Authoring
As part of the rule application development process, authors may choose to make use of existing class libraries and data definitions.
Using a .NET Assembly Schema, classes may be imported as InRule Entities, along with their associated fields/properties representing InRule Fields, and methods that may be called by rules.
Like any schema type, .NET Assembly Schemas use the associated resource as the source for binding to a Rule Application’s schema. While the Schema is in place, no design-time modifications to the Rule Applications’s schema are allowed. Temporary Fields and Collections can still be added for data that does not need to be exposed outside of the rules.
Runtime
At runtime, any Rule Application that directly executes rules bound to a .NET Assembly Schema will need to have that .NET Assembly .dll (and any required dependencies) deployed along with it.
Code integrating with irSDK to execute rules will create an instance of an InRule.Runtime.Entity. This Entity will be bound to an instance of the class that was imported at design-time.
This is the default behavior for InRule schemas bound to .NET Assembly Schemas at design time.
Entities may optionally be bound to arbitrary objects whose fields/properties match the Entity Field/Collection names (duck typing), regardless of whether the schema was bound to a .NET Assembly Schema at design-time.
Design Time Schema |
Default Runtime Binding Behavior |
Optional Runtime Binding Behavior |
Unbound |
Unbound |
Arbitrary object, XElement, Dictionary<string, object>, ExpandoObject |
.NET Assembly Schema |
Bound to classes configured at design-time |
Arbitrary object, XElement, Dictionary<string, object>, ExpandoObject |
Database Schema |
Unbound |
Arbitrary object, XElement, Dictionary<string, object>, ExpandoObject |
XML Schema |
Unbound |
Arbitrary object, XElement, Dictionary<string, object>, ExpandoObject |
In addition to arbitrary objects, the following .NET Framework types are special-cased when explicitly passed to irSDK at runtime:
.NET Framework Type |
Notes |
XElement |
Child XElements will map to InRule Fields by name, and the content of each child XElement will become the Field value. |
Dictionary<string, object> |
For each item in the Dictionary, the key must match a Field name of the bound Entity.

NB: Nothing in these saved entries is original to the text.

- 4-Hydroxyalprazolam Glucuronide [extracellular space] + proton [extracellular space] -> 4-Hydroxyalprazolam Glucuronide [cytosol] + proton [cytosol]. Glucuronate transport in via proton symport 4-Hydroxyalprazolam Glucuronide, no gene assigned.
- 4-Hydroxyalprazolam [cytosol] -> 4-Hydroxyalprazolam [extracellular space]. beta-glucuronidase reaction product export 4-Hydroxyalprazolam, no gene assigned.
- Alpha-Hydroxyalprazolam Glucuronide [extracellular space] + proton [extracellular space] -> Alpha-Hydroxyalprazolam Glucuronide [cytosol] + proton [cytosol]. Glucuronate transport in via proton symport Alpha-Hydroxyalprazolam Glucuronide, no gene assigned.
- Alpha-Hydroxyalprazolam [cytosol] -> Alpha-Hydroxyalprazolam [extracellular space]. beta-glucuronidase reaction product export Alpha-Hydroxyalprazolam, no gene assigned.
- Desmethylalfentanil Glucuronide (AM14 Glucuronide) [extracellular space] + proton [extracellular space] -> Desmethylalfentanil Glucuronide (AM14 Glucuronide) [cytosol] + proton [cytosol]. Glucuronate transport in via proton symport Desmethylalfentanil Glucuronide (AM14 Glucuronide), no gene assigned.
- Desmethylalfentanil (AM14) [cytosol] -> Desmethylalfentanil (AM14) [extracellular space]. beta-glucuronidase reaction product export Desmethylalfentanil (AM14), no gene assigned.
- AM1c (cyclosporine) [cytosol] -> AM1c (cyclosporine) [extracellular space]. beta-glucuronidase reaction product export AM1c (cyclosporine), no gene assigned.
- AM1c-glucuronide (cyclosporine) [extracellular space] + proton [extracellular space] -> AM1c-glucuronide (cyclosporine) [cytosol] + proton [cytosol]. Glucuronate transport in via proton symport AM1c-glucuronide (cyclosporine), no gene assigned.
- N-(4-Hydroxyphenyl)Propanamide Glucuronide (AM5 Glucuronide) [extracellular space] + proton [extracellular space] -> N-(4-Hydroxyphenyl)Propanamide Glucuronide (AM5 Glucuronide) [cytosol] + proton [cytosol]. Glucuronate transport in via proton symport N-(4-Hydroxyphenyl)Propanamide Glucuronide (AM5 Glucuronide), no gene assigned.
- N-(4-Hydroxyphenyl)Propanamide (AM5) [cytosol] -> N-(4-Hydroxyphenyl)Propanamide (AM5) [extracellular space]. beta-glucuronidase reaction product export N-(4-Hydroxyphenyl)Propanamide (AM5), no gene assigned.
- Desmethylnoralfentanil Glucuronide (AM6 Glucuronide) [extracellular space] + proton [extracellular space] -> Desmethylnoralfentanil Glucuronide (AM6 Glucuronide) [cytosol] + proton [cytosol]. Glucuronate transport in via proton symport Desmethylnoralfentanil Glucuronide (AM6 Glucuronide), no gene assigned.
- Desmethylnoralfentanil (AM6) [cytosol] -> Desmethylnoralfentanil (AM6) [extracellular space]. beta-glucuronidase reaction product export Desmethylnoralfentanil (AM6), no gene assigned.
- Carboxylamiodarone Glucuronide (M19) [extracellular space] + proton [extracellular space] -> Carboxylamiodarone Glucuronide (M19) [cytosol] + proton [cytosol]. Glucuronate transport in via proton symport Carboxylamiodarone Glucuronide (M19), no gene assigned.
- Carboxylamiodarone (M12) [cytosol] -> Carboxylamiodarone (M12) [extracellular space]. beta-glucuronidase reaction product export Carboxylamiodarone (M12), no gene assigned.
- Amiodarone Glucuronide (M16) [extracellular space] + proton [extracellular space] -> Amiodarone Glucuronide (M16) [cytosol] + proton [cytosol]. Glucuronate transport in via proton symport Amiodarone Glucuronide (M16), no gene assigned.
- Amiodarone [cytosol] -> Amiodarone [extracellular space]. beta-glucuronidase reaction product export Amiodarone, no gene assigned.
- Amantadine M6 Glucuronide [extracellular space] + proton [extracellular space] -> Amantadine M6 Glucuronide [cytosol] + proton [cytosol]. Glucuronate transport in via proton symport Amantadine M6 Glucuronide, no gene assigned.
- Oxidation Product Of M3 M6 [cytosol] -> Oxidation Product Of M3 M6 [extracellular space]. beta-glucuronidase reaction product export Oxidation Product Of M3 M6, no gene assigned.
- 4-Aminobenzoylglycine Glucuronide [extracellular space] + proton [extracellular space] -> 4-Aminobenzoylglycine Glucuronide [cytosol] + proton [cytosol]. Glucuronate transport in via proton symport 4-Aminobenzoylglycine Glucuronide, no gene assigned.
- 4-Aminobenzoylglycine [cytosol] -> 4-Aminobenzoylglycine [extracellular space]. beta-glucuronidase reaction product export 4-Aminobenzoylglycine, no gene assigned.
- Arbutin [extracellular space] + Phosphoenolpyruvate [cytosol] -> Arbutin 6-phosphate [cytosol] + Pyruvate [cytosol]. arbutin transport via PEP:Pyr PTS, encoded by unknown gene and g.28050.CDS.1501 and unknown gene and g.28050.CDS.944 and unknown gene. MetaNetX MNXR27756.
- L-arginine [extracellular space] + ATP [cytosol] + Water [cytosol] -> ADP [cytosol] + L-arginine [cytosol] + proton [cytosol] + hydrogenphosphate [cytosol]. L-arginine transport via ABC system (EC 3.6.3.21), encoded by 883166.5.1771_30.peg. MetaNetX MNXR785.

The value of each item should contain a primitive value or object value that matches the associated Field type. Even though a Dictionary implements ICollection<T>, it is not treated as an InRule Collection. |
ExpandoObject |
Behaves similarly to Dictionary where the dynamic property names should match the InRule Field names. |
Examples
Default:
var invoice = session.CreateEntity(“Invoice”);
If an object is not explicitly passed to the CreateEntity() method, an instance of the the class configured at design-time will be bound to the Entity if the source is a .NET Assembly Schema. For all other schema types, the Entity will be unbound.
Populated Configured Object:
var invoice = session.CreateEntity(“Invoice”, new Invoice() { InvoiceDate = new DateTime(2019, 1, 1) });
An instance of the class is populated and explicitly passed to the CreateEntity() method. It does not matter whether the Invoice class was imported from a .NET Assembly Schema or not. If it was not, then the object's fields/properties must match the Field names on the Entity.
Arbitrary Object:
var invoice = session.CreateEntity(“Invoice”, new LooksLikeInvoice() { InvoiceDate = new DateTime(2019, 1, 1) });
An arbitrary object that exhibits the same properties as the Invoice Enitity is explicitly passed to the CreateEntity() method.
XElement:
var invoice = session.CreateEntity(“Invoice”, XElement.Parse(“<Invoice><InvoiceDate>2019-01-01T00:00:00</InvoiceDate></Invoice>”));
XElement is created and explicitly passed to the CreateEntity() method.
Note: This should not be confused with passing XML as a string to the CreateEntity() method, as this does not bind the Entity to any object.
Dictionary<string, object>:
var invoice = session.CreateEntity(“Invoice”, new Dictionary<string, object> { { “InvoiceDate”, new DateTime(2019, 1, 1) }, {“LineItems”, new List<LineItem>()} };
Dictionary instance is initialized with the InRule Field names and associated values and explicitly passed to the CreateEntity() method.
ExpandoObject:
dynamic obj = new ExpandoObject();
bj.InvoiceDate = new DateTime(2019, 1, 1);
var invoice = session.CreateEntity(“Invoice”, obj);
ExpandoObject is populated with properties matching Field names on the Entity and explicitly passed to the CreateEntity() method.